• [Your task] From the entries below, transcribe exactly the lines between the line holding "- CG6431 (uncharacterized" and the line holding "- slbo (slow", inclusive; skip all other lines.

*** Given records Section Begins ***

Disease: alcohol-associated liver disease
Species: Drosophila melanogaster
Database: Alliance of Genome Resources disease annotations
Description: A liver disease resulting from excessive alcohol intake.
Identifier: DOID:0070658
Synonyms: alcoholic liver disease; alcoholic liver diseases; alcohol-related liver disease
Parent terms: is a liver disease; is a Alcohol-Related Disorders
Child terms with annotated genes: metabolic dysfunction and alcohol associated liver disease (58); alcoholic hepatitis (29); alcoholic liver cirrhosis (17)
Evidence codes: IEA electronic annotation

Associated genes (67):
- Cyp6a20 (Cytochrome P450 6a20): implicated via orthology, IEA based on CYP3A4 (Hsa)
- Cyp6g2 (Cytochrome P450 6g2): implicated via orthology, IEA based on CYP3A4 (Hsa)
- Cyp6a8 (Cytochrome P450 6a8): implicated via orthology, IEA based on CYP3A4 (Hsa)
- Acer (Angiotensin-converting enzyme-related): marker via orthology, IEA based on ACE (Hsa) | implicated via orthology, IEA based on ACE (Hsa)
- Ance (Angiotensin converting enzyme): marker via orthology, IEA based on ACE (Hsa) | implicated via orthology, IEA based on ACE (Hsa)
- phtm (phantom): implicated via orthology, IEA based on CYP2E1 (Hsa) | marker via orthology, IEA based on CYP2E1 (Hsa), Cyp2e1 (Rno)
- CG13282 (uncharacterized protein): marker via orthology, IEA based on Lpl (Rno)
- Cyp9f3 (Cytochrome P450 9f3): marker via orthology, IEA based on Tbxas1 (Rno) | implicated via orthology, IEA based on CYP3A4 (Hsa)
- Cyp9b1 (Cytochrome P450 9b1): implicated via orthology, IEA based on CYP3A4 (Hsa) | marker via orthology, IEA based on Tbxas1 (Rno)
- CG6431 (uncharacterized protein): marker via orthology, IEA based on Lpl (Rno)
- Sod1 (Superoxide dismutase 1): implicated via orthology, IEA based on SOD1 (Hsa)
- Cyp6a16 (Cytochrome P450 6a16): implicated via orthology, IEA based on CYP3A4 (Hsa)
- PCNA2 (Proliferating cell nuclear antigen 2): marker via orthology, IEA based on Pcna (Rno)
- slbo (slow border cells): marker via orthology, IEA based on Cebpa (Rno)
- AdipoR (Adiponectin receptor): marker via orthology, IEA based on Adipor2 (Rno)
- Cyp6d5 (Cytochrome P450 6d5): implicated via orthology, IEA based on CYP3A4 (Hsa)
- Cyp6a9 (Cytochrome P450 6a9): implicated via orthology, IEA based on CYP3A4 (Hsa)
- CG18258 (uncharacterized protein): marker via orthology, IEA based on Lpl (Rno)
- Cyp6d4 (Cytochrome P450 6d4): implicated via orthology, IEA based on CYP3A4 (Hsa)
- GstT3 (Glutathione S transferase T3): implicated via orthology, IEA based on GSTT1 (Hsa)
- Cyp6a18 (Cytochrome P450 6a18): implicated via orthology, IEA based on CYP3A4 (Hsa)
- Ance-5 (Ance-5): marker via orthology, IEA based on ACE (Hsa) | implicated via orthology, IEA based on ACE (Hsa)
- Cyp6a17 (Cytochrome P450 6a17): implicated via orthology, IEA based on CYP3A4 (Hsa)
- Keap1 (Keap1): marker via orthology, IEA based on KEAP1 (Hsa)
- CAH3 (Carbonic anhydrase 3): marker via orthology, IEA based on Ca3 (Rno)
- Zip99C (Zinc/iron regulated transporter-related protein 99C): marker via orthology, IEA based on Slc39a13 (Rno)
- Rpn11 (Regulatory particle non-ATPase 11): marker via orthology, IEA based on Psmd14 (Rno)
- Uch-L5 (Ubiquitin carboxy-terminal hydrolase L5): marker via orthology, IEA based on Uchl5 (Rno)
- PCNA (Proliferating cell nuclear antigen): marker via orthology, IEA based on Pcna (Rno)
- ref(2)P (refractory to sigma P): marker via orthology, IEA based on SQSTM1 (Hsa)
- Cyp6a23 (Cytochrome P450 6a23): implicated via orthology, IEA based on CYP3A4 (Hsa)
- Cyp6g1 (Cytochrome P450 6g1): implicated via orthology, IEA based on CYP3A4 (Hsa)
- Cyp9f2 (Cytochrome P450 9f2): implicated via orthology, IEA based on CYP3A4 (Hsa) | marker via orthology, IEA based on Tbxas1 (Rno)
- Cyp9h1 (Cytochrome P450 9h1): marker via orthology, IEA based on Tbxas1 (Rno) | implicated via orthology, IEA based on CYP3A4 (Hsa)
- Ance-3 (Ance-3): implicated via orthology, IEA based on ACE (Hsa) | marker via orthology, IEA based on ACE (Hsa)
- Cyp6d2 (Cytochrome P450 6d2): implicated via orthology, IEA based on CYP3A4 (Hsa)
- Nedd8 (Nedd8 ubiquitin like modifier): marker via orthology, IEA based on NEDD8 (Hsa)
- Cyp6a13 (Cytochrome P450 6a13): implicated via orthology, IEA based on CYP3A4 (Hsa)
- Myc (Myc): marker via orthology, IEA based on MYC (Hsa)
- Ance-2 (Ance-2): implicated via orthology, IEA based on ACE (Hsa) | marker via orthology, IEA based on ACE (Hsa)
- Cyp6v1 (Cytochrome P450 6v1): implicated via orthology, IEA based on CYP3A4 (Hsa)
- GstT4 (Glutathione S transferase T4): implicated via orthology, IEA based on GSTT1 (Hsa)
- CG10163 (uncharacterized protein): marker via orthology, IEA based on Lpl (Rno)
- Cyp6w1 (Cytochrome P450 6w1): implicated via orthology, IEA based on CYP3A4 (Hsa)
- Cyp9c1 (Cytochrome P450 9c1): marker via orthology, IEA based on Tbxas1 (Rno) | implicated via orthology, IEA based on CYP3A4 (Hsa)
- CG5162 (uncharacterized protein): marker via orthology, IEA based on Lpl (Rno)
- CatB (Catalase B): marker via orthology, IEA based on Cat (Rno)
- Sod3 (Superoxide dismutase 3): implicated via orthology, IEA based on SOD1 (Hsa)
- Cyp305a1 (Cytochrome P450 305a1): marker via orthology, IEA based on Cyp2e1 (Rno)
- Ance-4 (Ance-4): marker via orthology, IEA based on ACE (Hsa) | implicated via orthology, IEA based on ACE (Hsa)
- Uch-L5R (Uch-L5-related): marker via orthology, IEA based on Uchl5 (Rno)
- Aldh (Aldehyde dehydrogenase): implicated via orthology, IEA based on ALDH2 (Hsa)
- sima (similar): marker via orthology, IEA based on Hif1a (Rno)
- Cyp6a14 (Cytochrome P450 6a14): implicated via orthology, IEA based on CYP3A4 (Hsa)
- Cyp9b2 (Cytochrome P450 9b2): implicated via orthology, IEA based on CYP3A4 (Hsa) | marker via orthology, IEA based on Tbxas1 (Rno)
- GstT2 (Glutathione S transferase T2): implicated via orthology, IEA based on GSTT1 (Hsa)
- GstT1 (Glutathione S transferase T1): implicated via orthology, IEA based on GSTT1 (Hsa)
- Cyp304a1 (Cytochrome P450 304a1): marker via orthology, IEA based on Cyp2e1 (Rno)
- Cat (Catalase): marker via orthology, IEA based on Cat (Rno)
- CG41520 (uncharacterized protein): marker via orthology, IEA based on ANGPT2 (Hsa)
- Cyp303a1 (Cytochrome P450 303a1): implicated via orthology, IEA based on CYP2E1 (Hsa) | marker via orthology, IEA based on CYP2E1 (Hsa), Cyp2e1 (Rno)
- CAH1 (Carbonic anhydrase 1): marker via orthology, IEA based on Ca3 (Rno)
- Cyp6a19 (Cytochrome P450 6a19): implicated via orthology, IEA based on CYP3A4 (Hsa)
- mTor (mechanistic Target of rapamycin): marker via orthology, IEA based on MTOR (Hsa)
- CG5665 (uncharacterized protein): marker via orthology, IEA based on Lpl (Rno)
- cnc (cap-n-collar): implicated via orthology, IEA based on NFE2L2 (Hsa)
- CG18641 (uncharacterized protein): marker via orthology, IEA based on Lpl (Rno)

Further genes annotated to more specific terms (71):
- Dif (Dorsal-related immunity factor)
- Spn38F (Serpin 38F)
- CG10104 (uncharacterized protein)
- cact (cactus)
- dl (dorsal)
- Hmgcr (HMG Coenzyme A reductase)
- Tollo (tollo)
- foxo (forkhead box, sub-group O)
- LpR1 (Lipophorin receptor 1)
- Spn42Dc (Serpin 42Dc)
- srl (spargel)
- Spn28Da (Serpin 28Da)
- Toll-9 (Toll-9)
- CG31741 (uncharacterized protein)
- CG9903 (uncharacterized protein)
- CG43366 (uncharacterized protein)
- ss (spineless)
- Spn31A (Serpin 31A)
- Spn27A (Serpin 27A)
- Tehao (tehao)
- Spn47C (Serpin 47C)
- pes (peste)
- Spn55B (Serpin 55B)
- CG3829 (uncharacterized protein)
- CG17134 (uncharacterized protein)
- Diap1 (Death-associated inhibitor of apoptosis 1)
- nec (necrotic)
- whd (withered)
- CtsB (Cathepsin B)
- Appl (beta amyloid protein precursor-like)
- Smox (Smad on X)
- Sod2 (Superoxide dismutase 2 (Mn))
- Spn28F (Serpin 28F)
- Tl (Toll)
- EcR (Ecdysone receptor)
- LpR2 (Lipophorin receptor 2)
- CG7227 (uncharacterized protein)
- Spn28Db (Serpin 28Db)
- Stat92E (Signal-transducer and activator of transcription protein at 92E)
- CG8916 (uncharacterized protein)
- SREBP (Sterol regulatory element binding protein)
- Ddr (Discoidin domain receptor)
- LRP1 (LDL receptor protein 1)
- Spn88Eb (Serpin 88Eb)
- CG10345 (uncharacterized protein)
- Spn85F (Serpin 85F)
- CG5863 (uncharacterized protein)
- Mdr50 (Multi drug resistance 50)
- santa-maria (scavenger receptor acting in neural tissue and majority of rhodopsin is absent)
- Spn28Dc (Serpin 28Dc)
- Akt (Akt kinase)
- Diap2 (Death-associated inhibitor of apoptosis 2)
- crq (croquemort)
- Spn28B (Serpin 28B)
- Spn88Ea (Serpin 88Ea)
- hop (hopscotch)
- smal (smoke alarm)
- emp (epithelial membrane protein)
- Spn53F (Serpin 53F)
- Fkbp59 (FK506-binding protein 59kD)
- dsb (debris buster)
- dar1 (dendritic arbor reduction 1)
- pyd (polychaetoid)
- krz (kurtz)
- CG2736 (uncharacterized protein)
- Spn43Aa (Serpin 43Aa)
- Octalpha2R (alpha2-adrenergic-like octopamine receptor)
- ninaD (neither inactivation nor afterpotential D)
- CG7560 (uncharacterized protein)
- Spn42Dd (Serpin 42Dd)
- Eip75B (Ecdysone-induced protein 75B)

*** Given records Section Ends ***
*** Given records Section Begins ***

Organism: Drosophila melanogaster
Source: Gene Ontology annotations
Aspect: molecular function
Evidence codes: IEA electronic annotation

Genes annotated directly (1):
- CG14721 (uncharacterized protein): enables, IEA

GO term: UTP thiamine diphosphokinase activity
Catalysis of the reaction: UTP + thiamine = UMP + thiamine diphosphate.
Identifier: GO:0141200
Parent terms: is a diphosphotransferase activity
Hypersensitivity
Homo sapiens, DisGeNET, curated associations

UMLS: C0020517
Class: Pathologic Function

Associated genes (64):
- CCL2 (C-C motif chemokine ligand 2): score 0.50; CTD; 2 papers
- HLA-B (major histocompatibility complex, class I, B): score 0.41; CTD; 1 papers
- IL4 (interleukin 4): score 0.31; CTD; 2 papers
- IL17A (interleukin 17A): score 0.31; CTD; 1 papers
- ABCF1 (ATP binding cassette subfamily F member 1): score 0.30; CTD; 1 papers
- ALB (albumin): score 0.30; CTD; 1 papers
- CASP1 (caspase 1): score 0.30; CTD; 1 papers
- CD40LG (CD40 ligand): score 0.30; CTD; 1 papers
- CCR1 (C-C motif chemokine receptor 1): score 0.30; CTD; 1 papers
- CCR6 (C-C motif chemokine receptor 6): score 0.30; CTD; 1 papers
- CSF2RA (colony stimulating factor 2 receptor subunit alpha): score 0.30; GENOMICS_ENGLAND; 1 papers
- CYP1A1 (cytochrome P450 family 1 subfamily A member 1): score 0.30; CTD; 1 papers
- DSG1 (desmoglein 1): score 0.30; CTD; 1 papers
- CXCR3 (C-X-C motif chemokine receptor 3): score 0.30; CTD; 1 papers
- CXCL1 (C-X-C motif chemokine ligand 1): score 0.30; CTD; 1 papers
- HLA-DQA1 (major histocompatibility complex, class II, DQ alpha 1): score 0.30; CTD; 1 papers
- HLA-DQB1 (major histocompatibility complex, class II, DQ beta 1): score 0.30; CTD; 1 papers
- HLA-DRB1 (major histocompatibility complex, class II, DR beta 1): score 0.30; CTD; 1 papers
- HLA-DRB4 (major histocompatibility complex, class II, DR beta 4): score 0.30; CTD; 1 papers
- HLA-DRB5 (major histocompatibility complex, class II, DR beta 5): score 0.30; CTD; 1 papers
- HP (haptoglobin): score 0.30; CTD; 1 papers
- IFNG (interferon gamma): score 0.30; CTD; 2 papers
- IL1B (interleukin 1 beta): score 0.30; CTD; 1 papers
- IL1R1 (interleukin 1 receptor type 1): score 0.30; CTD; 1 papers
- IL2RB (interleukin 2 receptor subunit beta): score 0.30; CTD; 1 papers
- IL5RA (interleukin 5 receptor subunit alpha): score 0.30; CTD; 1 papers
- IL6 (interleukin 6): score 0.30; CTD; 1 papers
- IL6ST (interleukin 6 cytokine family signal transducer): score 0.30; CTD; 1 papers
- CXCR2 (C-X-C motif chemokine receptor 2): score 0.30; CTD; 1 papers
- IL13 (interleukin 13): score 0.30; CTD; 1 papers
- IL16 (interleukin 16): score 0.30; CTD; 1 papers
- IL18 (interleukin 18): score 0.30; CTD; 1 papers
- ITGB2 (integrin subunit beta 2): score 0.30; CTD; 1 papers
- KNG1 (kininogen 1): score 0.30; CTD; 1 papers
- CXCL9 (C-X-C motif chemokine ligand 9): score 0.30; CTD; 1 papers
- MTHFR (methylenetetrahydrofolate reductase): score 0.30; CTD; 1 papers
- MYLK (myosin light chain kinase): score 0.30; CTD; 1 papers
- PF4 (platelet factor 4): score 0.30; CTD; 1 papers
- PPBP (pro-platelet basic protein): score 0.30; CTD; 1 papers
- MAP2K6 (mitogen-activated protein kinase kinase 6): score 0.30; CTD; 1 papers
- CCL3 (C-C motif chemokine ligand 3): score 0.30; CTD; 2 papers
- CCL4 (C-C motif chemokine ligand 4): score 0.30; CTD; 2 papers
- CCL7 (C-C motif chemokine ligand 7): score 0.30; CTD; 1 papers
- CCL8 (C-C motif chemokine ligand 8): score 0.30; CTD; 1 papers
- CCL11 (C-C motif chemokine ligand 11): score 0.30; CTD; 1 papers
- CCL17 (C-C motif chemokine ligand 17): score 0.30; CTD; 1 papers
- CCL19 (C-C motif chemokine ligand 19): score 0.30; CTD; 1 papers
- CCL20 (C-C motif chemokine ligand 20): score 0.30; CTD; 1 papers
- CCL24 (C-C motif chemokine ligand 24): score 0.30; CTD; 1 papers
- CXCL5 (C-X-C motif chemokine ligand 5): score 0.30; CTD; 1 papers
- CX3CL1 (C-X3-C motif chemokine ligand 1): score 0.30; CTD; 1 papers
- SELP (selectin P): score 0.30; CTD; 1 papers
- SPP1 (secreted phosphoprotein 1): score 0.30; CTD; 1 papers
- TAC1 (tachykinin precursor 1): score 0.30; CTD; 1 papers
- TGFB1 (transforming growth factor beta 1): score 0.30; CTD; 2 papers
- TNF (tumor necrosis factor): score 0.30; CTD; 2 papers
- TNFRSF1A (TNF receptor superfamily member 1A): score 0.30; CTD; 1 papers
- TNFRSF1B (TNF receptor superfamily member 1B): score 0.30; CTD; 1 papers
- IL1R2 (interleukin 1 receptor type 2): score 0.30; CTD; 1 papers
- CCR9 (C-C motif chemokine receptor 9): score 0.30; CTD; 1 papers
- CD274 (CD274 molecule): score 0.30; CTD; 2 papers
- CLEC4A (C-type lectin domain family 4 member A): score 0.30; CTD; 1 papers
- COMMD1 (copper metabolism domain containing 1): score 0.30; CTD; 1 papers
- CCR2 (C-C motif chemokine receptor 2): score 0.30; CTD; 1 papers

*** Given records Section Ends ***

• [Output of the exercise]
- CG6431 (uncharacterized protein): marker via orthology, IEA based on Lpl (Rno)
- Sod1 (Superoxide dismutase 1): implicated via orthology, IEA based on SOD1 (Hsa)
- Cyp6a16 (Cytochrome P450 6a16): implicated via orthology, IEA based on CYP3A4 (Hsa)
- PCNA2 (Proliferating cell nuclear antigen 2): marker via orthology, IEA based on Pcna (Rno)
- slbo (slow border cells): marker via orthology, IEA based on Cebpa (Rno)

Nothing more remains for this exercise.